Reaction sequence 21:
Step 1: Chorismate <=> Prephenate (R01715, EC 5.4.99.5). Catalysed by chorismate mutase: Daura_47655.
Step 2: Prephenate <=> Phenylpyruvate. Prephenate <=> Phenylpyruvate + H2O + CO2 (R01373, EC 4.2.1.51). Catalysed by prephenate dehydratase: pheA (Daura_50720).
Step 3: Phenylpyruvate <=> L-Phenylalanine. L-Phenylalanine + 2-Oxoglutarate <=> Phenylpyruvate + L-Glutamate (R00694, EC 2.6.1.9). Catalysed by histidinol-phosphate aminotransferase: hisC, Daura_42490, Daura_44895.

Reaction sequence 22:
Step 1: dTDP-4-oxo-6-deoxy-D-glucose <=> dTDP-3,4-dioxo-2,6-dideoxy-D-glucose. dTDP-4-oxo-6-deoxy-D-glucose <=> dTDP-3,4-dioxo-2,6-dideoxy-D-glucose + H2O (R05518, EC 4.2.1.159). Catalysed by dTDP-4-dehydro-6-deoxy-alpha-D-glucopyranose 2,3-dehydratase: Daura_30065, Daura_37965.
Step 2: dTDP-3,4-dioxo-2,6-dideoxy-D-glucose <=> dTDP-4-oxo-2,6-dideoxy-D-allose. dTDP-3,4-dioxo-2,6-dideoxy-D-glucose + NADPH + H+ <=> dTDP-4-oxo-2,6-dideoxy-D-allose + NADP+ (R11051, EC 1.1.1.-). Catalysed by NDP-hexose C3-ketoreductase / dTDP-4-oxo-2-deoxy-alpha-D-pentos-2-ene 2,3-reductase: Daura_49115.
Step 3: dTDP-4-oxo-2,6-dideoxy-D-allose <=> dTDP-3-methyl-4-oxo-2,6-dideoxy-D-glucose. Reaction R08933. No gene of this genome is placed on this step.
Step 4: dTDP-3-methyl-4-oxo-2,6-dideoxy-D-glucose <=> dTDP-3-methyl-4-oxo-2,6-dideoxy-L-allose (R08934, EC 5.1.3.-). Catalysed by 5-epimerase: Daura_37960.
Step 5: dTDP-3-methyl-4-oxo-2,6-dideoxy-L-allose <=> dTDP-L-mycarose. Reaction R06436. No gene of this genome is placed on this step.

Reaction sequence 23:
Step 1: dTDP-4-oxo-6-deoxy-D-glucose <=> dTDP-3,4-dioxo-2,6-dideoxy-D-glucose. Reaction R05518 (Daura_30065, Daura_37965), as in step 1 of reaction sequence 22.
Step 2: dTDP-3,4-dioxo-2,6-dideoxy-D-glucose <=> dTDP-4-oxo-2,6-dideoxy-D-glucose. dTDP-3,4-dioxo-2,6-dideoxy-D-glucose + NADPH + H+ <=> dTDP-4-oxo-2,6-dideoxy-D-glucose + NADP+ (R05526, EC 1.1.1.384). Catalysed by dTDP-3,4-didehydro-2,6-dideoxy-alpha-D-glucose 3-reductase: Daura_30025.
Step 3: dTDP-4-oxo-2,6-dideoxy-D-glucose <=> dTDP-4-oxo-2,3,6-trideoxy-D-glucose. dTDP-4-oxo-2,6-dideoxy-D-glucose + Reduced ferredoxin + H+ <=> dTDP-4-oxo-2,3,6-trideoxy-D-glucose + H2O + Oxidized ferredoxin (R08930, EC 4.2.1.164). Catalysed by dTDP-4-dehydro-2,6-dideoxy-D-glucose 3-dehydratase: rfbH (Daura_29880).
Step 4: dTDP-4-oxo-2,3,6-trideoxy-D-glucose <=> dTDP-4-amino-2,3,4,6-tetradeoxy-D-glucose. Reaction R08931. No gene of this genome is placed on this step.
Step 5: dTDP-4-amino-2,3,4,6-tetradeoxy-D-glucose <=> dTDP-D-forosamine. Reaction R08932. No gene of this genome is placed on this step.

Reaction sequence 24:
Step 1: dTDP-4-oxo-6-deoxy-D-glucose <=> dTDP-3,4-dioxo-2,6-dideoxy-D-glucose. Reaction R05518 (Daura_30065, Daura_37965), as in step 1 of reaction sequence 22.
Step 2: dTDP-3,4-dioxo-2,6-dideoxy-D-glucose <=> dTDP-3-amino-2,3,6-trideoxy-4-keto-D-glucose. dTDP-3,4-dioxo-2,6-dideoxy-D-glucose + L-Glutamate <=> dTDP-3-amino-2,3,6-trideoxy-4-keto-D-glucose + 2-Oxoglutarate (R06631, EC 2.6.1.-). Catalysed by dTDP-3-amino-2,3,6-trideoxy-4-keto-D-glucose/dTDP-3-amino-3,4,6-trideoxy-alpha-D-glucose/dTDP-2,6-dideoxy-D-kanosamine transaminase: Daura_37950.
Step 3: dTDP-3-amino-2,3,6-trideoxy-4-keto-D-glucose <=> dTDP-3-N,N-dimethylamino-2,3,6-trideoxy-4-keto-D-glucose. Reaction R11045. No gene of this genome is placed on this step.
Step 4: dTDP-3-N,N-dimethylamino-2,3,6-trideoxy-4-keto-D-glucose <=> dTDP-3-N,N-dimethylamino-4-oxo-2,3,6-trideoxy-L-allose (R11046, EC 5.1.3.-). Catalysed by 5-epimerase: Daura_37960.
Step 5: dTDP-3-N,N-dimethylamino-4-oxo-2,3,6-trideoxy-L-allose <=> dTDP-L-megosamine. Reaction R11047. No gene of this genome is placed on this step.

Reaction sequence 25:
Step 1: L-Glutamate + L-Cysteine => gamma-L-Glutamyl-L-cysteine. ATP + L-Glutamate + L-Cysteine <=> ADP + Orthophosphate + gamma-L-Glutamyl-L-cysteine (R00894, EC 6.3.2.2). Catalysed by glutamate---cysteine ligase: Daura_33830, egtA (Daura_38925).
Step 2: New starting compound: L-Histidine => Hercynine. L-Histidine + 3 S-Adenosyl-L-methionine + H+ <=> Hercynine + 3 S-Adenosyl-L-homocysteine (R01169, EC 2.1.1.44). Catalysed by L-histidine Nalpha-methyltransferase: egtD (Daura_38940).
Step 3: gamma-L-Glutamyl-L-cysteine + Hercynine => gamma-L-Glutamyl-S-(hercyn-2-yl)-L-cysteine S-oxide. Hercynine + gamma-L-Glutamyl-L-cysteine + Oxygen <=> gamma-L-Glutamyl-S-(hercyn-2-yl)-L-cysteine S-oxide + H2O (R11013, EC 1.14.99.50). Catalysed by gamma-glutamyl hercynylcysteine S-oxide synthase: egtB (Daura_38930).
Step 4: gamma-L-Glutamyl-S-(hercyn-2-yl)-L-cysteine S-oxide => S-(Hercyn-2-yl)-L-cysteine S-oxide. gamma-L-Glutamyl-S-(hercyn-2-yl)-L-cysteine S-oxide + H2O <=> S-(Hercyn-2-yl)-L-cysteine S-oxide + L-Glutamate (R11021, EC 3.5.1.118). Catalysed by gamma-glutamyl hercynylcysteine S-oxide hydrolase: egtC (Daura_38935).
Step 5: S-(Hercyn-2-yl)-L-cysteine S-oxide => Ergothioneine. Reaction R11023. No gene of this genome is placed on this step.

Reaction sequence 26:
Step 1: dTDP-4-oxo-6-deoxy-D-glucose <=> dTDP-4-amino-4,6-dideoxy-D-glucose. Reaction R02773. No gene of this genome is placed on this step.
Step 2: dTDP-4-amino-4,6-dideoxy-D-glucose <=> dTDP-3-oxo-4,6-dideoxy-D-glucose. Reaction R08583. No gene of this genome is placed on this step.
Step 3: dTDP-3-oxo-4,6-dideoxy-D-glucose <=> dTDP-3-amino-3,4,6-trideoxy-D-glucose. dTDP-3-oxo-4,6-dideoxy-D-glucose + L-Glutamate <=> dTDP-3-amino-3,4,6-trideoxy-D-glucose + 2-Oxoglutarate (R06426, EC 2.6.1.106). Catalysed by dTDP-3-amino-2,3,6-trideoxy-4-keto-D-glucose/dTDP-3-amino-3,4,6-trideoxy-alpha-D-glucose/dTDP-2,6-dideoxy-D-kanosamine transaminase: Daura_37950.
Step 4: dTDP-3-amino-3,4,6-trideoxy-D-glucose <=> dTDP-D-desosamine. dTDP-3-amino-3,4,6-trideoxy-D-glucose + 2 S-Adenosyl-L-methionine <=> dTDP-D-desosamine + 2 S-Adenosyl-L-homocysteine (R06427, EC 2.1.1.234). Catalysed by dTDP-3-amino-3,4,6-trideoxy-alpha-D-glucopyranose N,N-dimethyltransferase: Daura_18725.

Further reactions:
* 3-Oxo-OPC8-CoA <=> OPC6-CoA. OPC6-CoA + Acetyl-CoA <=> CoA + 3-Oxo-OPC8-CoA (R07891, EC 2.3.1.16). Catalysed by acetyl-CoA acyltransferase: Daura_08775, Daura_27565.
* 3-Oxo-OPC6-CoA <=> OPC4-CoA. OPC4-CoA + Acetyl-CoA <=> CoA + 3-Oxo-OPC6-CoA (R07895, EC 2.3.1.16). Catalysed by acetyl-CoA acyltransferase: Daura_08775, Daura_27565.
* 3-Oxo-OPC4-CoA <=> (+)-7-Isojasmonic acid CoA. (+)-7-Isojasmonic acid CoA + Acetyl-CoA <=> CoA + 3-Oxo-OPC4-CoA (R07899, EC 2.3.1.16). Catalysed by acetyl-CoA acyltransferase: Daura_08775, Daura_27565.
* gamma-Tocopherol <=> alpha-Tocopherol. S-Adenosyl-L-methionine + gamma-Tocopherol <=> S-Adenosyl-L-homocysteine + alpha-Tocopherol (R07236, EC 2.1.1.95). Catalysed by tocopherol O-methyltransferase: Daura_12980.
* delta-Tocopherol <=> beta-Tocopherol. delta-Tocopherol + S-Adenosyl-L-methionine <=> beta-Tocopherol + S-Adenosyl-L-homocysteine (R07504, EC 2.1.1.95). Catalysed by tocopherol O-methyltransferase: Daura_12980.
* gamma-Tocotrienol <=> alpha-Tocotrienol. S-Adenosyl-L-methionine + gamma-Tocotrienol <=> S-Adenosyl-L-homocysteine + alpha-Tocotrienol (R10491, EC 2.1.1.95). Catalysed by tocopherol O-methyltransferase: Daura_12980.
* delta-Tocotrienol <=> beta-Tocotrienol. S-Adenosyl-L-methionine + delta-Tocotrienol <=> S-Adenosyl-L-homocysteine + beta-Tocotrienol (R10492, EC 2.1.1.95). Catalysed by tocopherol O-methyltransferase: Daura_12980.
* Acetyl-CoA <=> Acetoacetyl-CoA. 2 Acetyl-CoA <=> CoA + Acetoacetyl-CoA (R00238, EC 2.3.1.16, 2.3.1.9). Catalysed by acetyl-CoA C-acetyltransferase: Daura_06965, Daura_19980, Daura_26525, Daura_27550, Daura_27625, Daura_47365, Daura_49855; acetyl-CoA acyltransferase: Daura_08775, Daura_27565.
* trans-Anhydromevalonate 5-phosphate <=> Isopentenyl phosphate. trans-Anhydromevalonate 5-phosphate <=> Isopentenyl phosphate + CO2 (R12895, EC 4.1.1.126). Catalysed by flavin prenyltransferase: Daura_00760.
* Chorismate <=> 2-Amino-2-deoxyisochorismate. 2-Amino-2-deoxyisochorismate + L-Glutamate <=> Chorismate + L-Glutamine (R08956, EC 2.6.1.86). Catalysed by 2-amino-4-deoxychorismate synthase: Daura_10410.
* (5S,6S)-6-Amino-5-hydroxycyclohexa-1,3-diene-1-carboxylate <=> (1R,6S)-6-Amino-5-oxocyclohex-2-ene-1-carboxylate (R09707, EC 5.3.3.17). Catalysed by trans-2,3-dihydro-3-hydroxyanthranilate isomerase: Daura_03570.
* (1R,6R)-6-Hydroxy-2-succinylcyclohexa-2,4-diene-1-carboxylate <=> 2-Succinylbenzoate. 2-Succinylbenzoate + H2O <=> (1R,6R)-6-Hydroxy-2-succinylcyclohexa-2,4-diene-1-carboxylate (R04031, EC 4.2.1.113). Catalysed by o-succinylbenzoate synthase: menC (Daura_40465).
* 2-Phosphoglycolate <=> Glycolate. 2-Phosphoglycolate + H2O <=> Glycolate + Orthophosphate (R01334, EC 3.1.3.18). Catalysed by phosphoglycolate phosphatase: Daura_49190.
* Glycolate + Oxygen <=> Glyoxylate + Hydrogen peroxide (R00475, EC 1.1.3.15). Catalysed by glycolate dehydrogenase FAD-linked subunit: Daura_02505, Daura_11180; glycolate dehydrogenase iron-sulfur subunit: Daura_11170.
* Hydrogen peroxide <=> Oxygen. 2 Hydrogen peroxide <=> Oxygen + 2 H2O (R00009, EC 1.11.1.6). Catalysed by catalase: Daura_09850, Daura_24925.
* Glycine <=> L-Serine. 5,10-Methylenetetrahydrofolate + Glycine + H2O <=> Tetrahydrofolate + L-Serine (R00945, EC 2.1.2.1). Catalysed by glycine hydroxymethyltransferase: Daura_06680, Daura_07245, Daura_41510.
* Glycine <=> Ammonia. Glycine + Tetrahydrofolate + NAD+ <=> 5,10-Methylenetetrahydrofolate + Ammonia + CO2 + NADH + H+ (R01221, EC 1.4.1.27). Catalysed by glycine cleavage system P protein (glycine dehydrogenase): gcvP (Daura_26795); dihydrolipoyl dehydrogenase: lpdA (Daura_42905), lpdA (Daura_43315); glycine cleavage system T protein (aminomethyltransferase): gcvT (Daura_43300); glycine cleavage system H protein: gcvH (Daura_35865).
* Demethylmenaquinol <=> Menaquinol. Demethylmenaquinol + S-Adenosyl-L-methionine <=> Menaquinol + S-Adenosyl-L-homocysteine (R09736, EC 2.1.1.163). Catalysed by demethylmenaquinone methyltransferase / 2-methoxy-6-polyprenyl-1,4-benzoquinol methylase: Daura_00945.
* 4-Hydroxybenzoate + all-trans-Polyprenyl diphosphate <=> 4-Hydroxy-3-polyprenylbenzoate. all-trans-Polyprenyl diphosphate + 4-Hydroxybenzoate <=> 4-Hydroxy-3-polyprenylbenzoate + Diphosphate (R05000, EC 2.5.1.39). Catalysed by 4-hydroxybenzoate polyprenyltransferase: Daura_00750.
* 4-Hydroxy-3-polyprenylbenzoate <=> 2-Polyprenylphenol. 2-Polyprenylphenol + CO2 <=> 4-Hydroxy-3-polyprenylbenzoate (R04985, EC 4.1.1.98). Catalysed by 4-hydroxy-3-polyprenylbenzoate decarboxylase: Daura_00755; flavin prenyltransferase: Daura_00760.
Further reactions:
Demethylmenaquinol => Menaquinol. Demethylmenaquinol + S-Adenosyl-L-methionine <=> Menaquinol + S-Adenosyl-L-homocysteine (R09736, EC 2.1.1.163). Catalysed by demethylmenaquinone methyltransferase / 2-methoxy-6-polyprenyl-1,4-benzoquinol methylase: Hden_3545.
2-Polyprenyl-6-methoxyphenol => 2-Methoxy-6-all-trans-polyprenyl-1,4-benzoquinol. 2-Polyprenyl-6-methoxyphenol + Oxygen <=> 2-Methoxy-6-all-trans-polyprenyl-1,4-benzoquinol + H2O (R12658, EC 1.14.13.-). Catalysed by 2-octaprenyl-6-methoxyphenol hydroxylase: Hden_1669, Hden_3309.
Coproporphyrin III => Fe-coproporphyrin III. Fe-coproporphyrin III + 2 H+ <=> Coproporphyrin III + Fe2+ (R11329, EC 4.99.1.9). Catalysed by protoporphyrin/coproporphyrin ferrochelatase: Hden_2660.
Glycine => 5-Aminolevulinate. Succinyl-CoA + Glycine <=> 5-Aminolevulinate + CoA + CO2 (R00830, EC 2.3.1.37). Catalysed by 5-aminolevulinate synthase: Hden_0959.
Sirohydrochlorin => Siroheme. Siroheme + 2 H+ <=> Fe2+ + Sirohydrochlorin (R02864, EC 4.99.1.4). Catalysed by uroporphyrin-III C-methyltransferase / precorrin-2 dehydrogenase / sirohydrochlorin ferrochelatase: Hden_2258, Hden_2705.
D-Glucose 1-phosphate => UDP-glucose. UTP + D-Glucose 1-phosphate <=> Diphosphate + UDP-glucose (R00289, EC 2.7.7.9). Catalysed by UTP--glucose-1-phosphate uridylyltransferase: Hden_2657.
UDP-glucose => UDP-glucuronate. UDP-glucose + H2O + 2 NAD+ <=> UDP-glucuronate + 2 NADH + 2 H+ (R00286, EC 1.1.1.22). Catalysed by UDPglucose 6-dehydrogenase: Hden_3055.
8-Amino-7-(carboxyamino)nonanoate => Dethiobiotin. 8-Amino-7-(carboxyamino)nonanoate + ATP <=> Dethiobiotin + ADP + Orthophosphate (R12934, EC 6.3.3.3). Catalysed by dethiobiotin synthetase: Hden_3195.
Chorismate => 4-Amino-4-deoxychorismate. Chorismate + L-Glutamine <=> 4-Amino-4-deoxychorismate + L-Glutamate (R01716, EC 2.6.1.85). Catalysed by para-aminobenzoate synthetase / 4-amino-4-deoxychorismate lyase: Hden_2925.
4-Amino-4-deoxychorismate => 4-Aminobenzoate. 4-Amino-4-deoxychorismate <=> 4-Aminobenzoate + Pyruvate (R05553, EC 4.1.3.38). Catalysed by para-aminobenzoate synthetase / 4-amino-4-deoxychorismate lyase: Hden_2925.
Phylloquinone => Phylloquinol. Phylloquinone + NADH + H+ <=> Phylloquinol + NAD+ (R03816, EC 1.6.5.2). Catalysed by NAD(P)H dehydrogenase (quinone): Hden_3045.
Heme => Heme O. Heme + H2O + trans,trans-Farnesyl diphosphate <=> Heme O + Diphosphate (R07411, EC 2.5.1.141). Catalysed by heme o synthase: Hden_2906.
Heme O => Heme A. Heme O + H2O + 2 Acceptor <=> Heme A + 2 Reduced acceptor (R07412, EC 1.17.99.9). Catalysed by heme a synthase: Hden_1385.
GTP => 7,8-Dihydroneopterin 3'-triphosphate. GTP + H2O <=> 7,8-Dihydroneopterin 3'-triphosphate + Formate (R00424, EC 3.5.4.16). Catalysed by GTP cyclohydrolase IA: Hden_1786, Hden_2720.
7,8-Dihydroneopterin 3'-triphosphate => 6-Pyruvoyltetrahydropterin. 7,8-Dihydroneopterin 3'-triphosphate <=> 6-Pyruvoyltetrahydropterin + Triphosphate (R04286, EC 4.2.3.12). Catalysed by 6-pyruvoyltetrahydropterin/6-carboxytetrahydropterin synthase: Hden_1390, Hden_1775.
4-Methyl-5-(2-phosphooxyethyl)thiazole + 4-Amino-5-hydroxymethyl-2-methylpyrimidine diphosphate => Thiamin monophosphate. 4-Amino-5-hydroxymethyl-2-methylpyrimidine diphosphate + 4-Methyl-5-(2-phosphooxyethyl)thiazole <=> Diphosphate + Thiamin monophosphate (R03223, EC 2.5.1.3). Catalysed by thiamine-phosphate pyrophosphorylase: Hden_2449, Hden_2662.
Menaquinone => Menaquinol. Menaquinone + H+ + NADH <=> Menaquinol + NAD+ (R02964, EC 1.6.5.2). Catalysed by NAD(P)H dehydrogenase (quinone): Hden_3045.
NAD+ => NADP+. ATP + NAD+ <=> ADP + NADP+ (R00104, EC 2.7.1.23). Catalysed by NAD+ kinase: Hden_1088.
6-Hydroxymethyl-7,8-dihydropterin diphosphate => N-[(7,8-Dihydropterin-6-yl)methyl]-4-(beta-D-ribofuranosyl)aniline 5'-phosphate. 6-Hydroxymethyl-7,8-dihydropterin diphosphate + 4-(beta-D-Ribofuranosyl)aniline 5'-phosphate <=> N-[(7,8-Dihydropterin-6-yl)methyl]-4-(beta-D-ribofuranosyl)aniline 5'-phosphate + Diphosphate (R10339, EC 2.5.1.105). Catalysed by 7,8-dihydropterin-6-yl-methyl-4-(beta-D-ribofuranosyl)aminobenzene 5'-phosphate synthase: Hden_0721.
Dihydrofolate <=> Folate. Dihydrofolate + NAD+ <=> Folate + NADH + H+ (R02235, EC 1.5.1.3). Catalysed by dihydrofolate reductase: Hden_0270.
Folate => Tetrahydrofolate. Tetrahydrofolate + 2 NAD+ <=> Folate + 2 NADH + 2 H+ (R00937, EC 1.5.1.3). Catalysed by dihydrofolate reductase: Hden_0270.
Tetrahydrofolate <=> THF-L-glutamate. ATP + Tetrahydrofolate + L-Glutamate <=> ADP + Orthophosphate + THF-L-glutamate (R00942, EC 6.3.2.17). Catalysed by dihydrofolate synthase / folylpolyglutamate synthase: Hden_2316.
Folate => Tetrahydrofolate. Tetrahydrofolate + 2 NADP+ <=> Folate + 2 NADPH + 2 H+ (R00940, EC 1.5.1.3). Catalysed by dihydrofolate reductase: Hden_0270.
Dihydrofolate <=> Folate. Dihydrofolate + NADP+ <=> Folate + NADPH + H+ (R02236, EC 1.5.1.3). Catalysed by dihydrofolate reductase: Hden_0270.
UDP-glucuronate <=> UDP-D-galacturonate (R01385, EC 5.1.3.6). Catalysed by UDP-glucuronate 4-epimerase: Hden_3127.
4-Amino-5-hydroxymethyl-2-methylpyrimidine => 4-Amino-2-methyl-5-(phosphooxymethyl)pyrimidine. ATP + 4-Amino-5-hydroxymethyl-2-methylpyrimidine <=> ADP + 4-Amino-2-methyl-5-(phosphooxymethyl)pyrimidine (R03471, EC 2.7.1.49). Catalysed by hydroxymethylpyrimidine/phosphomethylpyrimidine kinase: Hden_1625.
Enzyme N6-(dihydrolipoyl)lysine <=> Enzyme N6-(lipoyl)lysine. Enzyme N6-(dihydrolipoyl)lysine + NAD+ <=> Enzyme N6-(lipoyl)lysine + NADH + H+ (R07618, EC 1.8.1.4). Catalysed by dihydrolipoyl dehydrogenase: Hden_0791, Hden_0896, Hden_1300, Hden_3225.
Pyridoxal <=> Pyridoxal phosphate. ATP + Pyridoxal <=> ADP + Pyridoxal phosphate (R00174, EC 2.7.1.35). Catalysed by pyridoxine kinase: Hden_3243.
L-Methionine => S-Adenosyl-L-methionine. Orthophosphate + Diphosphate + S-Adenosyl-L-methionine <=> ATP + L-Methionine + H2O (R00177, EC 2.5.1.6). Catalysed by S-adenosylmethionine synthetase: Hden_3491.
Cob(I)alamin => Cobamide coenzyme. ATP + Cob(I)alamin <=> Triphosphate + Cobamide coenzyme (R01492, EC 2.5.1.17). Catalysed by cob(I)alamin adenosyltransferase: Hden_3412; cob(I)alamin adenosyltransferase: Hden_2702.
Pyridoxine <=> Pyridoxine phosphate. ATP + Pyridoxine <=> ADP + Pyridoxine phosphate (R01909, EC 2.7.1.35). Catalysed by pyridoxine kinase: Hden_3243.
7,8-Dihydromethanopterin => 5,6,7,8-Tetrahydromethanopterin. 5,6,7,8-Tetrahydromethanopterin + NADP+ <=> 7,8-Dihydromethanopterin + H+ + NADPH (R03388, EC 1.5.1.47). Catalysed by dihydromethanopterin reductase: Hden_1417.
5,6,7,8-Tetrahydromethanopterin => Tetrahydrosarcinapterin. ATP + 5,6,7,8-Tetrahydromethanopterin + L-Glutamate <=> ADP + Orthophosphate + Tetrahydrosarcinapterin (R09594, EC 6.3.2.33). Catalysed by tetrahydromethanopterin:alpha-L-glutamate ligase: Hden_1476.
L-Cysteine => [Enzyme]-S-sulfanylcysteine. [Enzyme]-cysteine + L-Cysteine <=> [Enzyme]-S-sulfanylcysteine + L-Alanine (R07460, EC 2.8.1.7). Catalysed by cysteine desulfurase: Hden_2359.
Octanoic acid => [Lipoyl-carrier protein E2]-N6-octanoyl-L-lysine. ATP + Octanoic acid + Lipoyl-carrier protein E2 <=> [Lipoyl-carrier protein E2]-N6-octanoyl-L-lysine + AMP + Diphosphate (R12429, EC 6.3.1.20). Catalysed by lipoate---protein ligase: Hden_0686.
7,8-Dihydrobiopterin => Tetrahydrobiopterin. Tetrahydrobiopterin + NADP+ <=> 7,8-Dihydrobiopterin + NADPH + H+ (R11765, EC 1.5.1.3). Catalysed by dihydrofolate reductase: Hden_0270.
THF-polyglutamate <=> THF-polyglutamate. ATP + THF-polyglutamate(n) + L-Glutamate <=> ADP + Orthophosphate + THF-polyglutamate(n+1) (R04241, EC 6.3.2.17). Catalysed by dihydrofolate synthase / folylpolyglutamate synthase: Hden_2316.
....................
_WHAT YOU SHOULD DO_. In the listing above, find the line containing "UDP-glucuronate <=> UDP-D-galacturonate" and the line containing "Pyridoxine <=> Pyridoxine". Output them and every line between, exactly, and nothing else.

_OUTPUT_.
UDP-glucuronate <=> UDP-D-galacturonate (R01385, EC 5.1.3.6). Catalysed by UDP-glucuronate 4-epimerase: Hden_3127.
4-Amino-5-hydroxymethyl-2-methylpyrimidine => 4-Amino-2-methyl-5-(phosphooxymethyl)pyrimidine. ATP + 4-Amino-5-hydroxymethyl-2-methylpyrimidine <=> ADP + 4-Amino-2-methyl-5-(phosphooxymethyl)pyrimidine (R03471, EC 2.7.1.49). Catalysed by hydroxymethylpyrimidine/phosphomethylpyrimidine kinase: Hden_1625.
Enzyme N6-(dihydrolipoyl)lysine <=> Enzyme N6-(lipoyl)lysine. Enzyme N6-(dihydrolipoyl)lysine + NAD+ <=> Enzyme N6-(lipoyl)lysine + NADH + H+ (R07618, EC 1.8.1.4). Catalysed by dihydrolipoyl dehydrogenase: Hden_0791, Hden_0896, Hden_1300, Hden_3225.
Pyridoxal <=> Pyridoxal phosphate. ATP + Pyridoxal <=> ADP + Pyridoxal phosphate (R00174, EC 2.7.1.35). Catalysed by pyridoxine kinase: Hden_3243.
L-Methionine => S-Adenosyl-L-methionine. Orthophosphate + Diphosphate + S-Adenosyl-L-methionine <=> ATP + L-Methionine + H2O (R00177, EC 2.5.1.6). Catalysed by S-adenosylmethionine synthetase: Hden_3491.
Cob(I)alamin => Cobamide coenzyme. ATP + Cob(I)alamin <=> Triphosphate + Cobamide coenzyme (R01492, EC 2.5.1.17). Catalysed by cob(I)alamin adenosyltransferase: Hden_3412; cob(I)alamin adenosyltransferase: Hden_2702.
Pyridoxine <=> Pyridoxine phosphate. ATP + Pyridoxine <=> ADP + Pyridoxine phosphate (R01909, EC 2.7.1.35). Catalysed by pyridoxine kinase: Hden_3243.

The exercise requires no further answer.